Out-of-Area Plan: Plan Design
The Out-of-Area plan allows a participant to use any provider he or she wishes. Each participant must meet the $350 deductible. Then, whenever the participant receives medical services, the plan pays a percentage of the cost of services, up to the R&C limit. The participant pays the remaining percentage (coinsurance) plus any amount above the R&C limit.
Participants may be responsible for filing claims for reimbursement. Participants should check with their provider for information on their payment and claim filing policies.
Reasonable and Customary (R&C) Limit
The R&C limit is the maximum amount the plan will pay for a covered service, based on what providers in the participant's geographic area charge for similar services. Participants are responsible for paying any difference between the R&C limit and the amount billed. The determination of what the reasonable and customary limit is for a specific medical service is within the sole discretion of the Claims Administrator and is not subject to challenge or review.
Multiple and Bilateral Surgical Procedures
Multiple surgical procedures consist of more than one surgical procedure performed on the same date of service during the same surgical session. Bilateral surgeries consist of surgery performed during the same surgical session through separate incisions to matching parts of the body (e.g., both shoulders). When multiple or bilateral surgical procedures are performed during the same operative setting, the allowed amount of secondary and subsequent procedures is reduced.
Major (first) procedure - 100% of R&C
Second procedure - 50% of R&C
Subsequent procedure - 25% of R&C
If multiple or bilateral surgical procedures are performed by network providers, participants will not have to pay any more as a result of the reduced amount. Participants who choose out-of-network providers could incur additional costs if the provider chooses to bill the member for the remaining balance.
Multiple Scan/Images Procedure
When multiple images of adjacent body parts are taken during a single session, a reduction will be applied to the technical component of the services performed. Professional fees billed separately are not affected.
Initial scan/imaging - 100% of R&C Subsequent scan/imaging - 75% of R&C
If multiple or bilateral surgical procedures are performed by network providers, participants will not have to pay any more as a result of the reduced amount. Participants who choose out-of-network providers could incur additional costs if the provider chooses to bill the member for the remaining balance.
Prescription Drug Program
Prescription drugs are covered under the Out-of-Area plan when they are purchased from a network pharmacy or through the mail order program.
Retail Pharmacies
A participant who needs to take medication for a short period of time (up to 30 days) should locate the nearest network pharmacy.
To find a participating pharmacy, participants can log on to their PPO network web site.
Prescription drugs are not covered if they are purchased from out-of-network pharmacies.
Mail Order
A participant who needs to use a long-term, maintenance medication (usually a prescription for more than 30 days) can fill his or her prescription through the mail order program. By using the mail order program, participants can receive up to a 90-day supply of medication for two times the copay amount, and prescriptions are mailed directly to the participant's home.
Types of Prescriptions Available
The amount a participant pays for a prescription depends on the type of drug he or she purchases:
| Type of Prescription | At a retail pharmacy (up to a 30-day supply), you pay: | Through mail order (up to a 90-day supply), you pay: |
|---|---|---|
| Generic | $10 copay | $20 copay |
| Brand formulary | $20 copay | $40 copay |
| Brand non-formulary | $35 copay | $70 copay |
- Generic drugs have the same chemical composition and potency as brand-name equivalents, but are less costly.
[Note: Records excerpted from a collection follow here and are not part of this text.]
Further reactions
- Acetyl-CoA => Malonyl-CoA. ATP + Acetyl-CoA + HCO3- <=> ADP + Orthophosphate + Malonyl-CoA (R00742, EC 6.4.1.2). Catalysed by acetyl-CoA carboxylase, biotin carboxylase subunit: accC (KI610_18585); acetyl-CoA carboxylase carboxyl transferase subunit alpha: KI610_04445; acetyl-CoA carboxylase carboxyl transferase subunit beta: accD (KI610_04660); acetyl-CoA carboxylase biotin carboxyl carrier protein: KI610_18590.
- 3-Hydroxypropionyl-CoA => Propenoyl-CoA. 3-Hydroxypropionyl-CoA <=> Propenoyl-CoA + H2O (R03045, EC 4.2.1.17). Catalysed by 3-hydroxyacyl-CoA dehydrogenase / enoyl-CoA hydratase / 3-hydroxybutyryl-CoA epimerase: KI610_09245.
- Crotonoyl-CoA <=> (S)-3-Hydroxybutanoyl-CoA. (S)-3-Hydroxybutanoyl-CoA <=> Crotonoyl-CoA + H2O (R03026, EC 4.2.1.17). Catalysed by 3-hydroxyacyl-CoA dehydrogenase / enoyl-CoA hydratase / 3-hydroxybutyryl-CoA epimerase: KI610_09245.
- (S)-3-Hydroxybutanoyl-CoA <=> Acetoacetyl-CoA. (S)-3-Hydroxybutanoyl-CoA + NAD+ <=> Acetoacetyl-CoA + NADH + H+ (R01975, EC 1.1.1.35). Catalysed by 3-hydroxyacyl-CoA dehydrogenase / enoyl-CoA hydratase / 3-hydroxybutyryl-CoA epimerase: KI610_09245; 3-hydroxyacyl-CoA dehydrogenase: KI610_09255.
- Acetoacetyl-CoA <=> Acetyl-CoA. 2 Acetyl-CoA <=> CoA + Acetoacetyl-CoA (R00238, EC 2.3.1.9). Catalysed by acetyl-CoA C-acetyltransferase: KI610_00555, KI610_07945, KI610_09240.
- Acetoacetyl-CoA <=> (R)-3-Hydroxybutanoyl-CoA. (R)-3-Hydroxybutanoyl-CoA + NADP+ <=> Acetoacetyl-CoA + NADPH + H+ (R01977, EC 1.1.1.36). Catalysed by acetoacetyl-CoA reductase: phbB (KI610_14430), phbB (KI610_14435).
- (R)-3-Hydroxybutanoyl-CoA <=> Crotonoyl-CoA. (R)-3-Hydroxybutanoyl-CoA <=> Crotonoyl-CoA + H2O (R03027, EC 4.2.1.55). Catalysed by 3-hydroxybutyryl-CoA dehydratase: KI610_03225.
- D-Ribulose 1,5-bisphosphate => 2-Phosphoglycolate + 3-Phospho-D-glycerate. D-Ribulose 1,5-bisphosphate + Oxygen <=> 3-Phospho-D-glycerate + 2-Phosphoglycolate (R03140, EC 4.1.1.39). Catalysed by ribulose-bisphosphate carboxylase large chain: KI610_02335.
- Acetate => Acetyl-CoA. ATP + Acetate + CoA <=> AMP + Diphosphate + Acetyl-CoA (R00235, EC 6.2.1.1). Catalysed by acetyl-CoA synthetase: acsA (KI610_10005), acs (KI610_14360).
- 10-Formyltetrahydrofolate => 5,10-Methenyltetrahydrofolate. 5,10-Methenyltetrahydrofolate + H2O <=> 10-Formyltetrahydrofolate + H+ (R01655, EC 3.5.4.9). Catalysed by methylenetetrahydrofolate dehydrogenase (NADP+) / methenyltetrahydrofolate cyclohydrolase: folD (KI610_02185).
- 5,10-Methenyltetrahydrofolate => 5,10-Methylenetetrahydrofolate. 5,10-Methylenetetrahydrofolate + NADP+ <=> 5,10-Methenyltetrahydrofolate + NADPH (R01220, EC 1.5.1.5). Catalysed by methylenetetrahydrofolate dehydrogenase (NADP+) / methenyltetrahydrofolate cyclohydrolase: folD.
- 5,10-Methylenetetrahydrofolate => 5-Methyltetrahydrofolate. 5-Methyltetrahydrofolate + NAD+ <=> 5,10-Methylenetetrahydrofolate + NADH + H+ (R07168, EC 1.5.1.54). Catalysed by methylenetetrahydrofolate reductase (NADH): metF (KI610_00985).
- Propanoyl-CoA => Propenoyl-CoA. Electron-transferring flavoprotein + Propanoyl-CoA <=> Reduced electron-transferring flavoprotein + Propenoyl-CoA (R04432, EC 1.3.8.1). Catalysed by butyryl-CoA dehydrogenase: KI610_00545.
- (S)-Malate <=> Pyruvate + CO2. (S)-Malate + NADP+ <=> Pyruvate + CO2 + NADPH + H+ (R00216, EC 1.1.1.40). Catalysed by malate dehydrogenase (oxaloacetate-decarboxylating)(NADP+): KI610_06165, KI610_18610.
- D-Ribose 5-phosphate <=> 5-Phospho-alpha-D-ribose 1-diphosphate. ATP + D-Ribose 5-phosphate <=> AMP + 5-Phospho-alpha-D-ribose 1-diphosphate (R01049, EC 2.7.6.1). Catalysed by ribose-phosphate pyrophosphokinase: KI610_17730.
- 2-Oxoglutarate <=> L-Glutamate. L-Glutamate + NADP+ + H2O <=> 2-Oxoglutarate + Ammonia + NADPH + H+ (R00248, EC 1.4.1.3). Catalysed by glutamate dehydrogenase (NAD(P)+): KI610_09790.
- (Z)-But-2-ene-1,2,3-tricarboxylate <=> (2S,3R)-3-Hydroxybutane-1,2,3-tricarboxylate. (2S,3R)-3-Hydroxybutane-1,2,3-tricarboxylate <=> (Z)-But-2-ene-1,2,3-tricarboxylate + H2O (R04425, EC 4.2.1.99). Catalysed by aconitate hydratase 2 / 2-methylisocitrate dehydratase: acnB.
- Butanoyl-CoA => Crotonoyl-CoA. Butanoyl-CoA + FAD <=> FADH2 + Crotonoyl-CoA (R01175, EC 1.3.8.1). Catalysed by butyryl-CoA dehydrogenase: KI610_00545.
- (S)-3-Hydroxybutanoyl-CoA <=> Acetoacetyl-CoA. (S)-3-Hydroxybutanoyl-CoA + NADP+ <=> Acetoacetyl-CoA + NADPH + H+ (R01976, EC 1.1.1.157). Catalysed by 3-hydroxybutyryl-CoA dehydrogenase: KI610_13165.
- D-Glyceraldehyde 3-phosphate => 3-Phospho-D-glycerate. D-Glyceraldehyde 3-phosphate + NADP+ + H2O <=> 3-Phospho-D-glycerate + NADPH + H+ (R01058, EC 1.2.1.9). Catalysed by glyceraldehyde-3-phosphate dehydrogenase (NADP+): KI610_09500.
- 2-Oxoglutarate => Succinyl-CoA. 2-Oxoglutarate + CoA + NAD+ <=> Succinyl-CoA + CO2 + NADH + H+ (R08549, EC 1.2.1.105). Catalysed by 2-oxoglutarate dehydrogenase E1 component: KI610_15020; dihydrolipoyl dehydrogenase: lpdA; 2-oxoglutarate dehydrogenase E2 component (dihydrolipoamide succinyltransferase): odhB.
- alpha-D-Glucose 6-phosphate <=> beta-D-Fructose 6-phosphate (R02740, EC 5.3.1.9). Catalysed by glucose-6-phosphate isomerase: pgi.
- L-Serine => Ammonia + Pyruvate. L-Serine <=> Pyruvate + Ammonia (R00220, EC 4.3.1.19). Catalysed by threonine dehydratase: ilvA (KI610_19485).
- Formate => CO2. Formate + NAD+ <=> H+ + CO2 + NADH (R00519, EC 1.17.1.9). Catalysed by formate dehydrogenase major subunit: fdnG (KI610_00265); formate dehydrogenase iron-sulfur subunit: fdxH (KI610_00270); formate dehydrogenase subunit gamma: KI610_00275.
- Formaldehyde => Formate. S-Formylglutathione + H2O <=> Formate + Glutathione (R00527, EC 3.1.2.12). Catalysed by S-formylglutathione hydrolase: fghA (KI610_12535).
- Formaldehyde => Formate. S-(Hydroxymethyl)glutathione + NAD+ <=> S-Formylglutathione + NADH + H+ (R06983, EC 1.1.1.284). Catalysed by S-(hydroxymethyl)glutathione dehydrogenase / alcohol dehydrogenase: KI610_12530.
- D-Glucono-1,5-lactone => D-Gluconic acid. D-Glucono-1,5-lactone + H2O <=> D-Gluconic acid (R01519, EC 3.1.1.17). Catalysed by gluconolactonase: KI610_05875.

- Brand formulary drugs are on a preferred list of prescriptions (called a formulary) due to significant discounts negotiated with the drug manufacturer and/or proven effectiveness.
- Brand non-formulary drugs are brand-name drugs that do not have a generic equivalent and are not included on the list of preferred drugs. Brand-name drugs that are not on the formulary require the highest copayment, since these drugs are the most costly to the plan.
The formulary is subject to change. For up-to-date formulary information, participants should visit the applicable web site or call the number on the back of their ID card.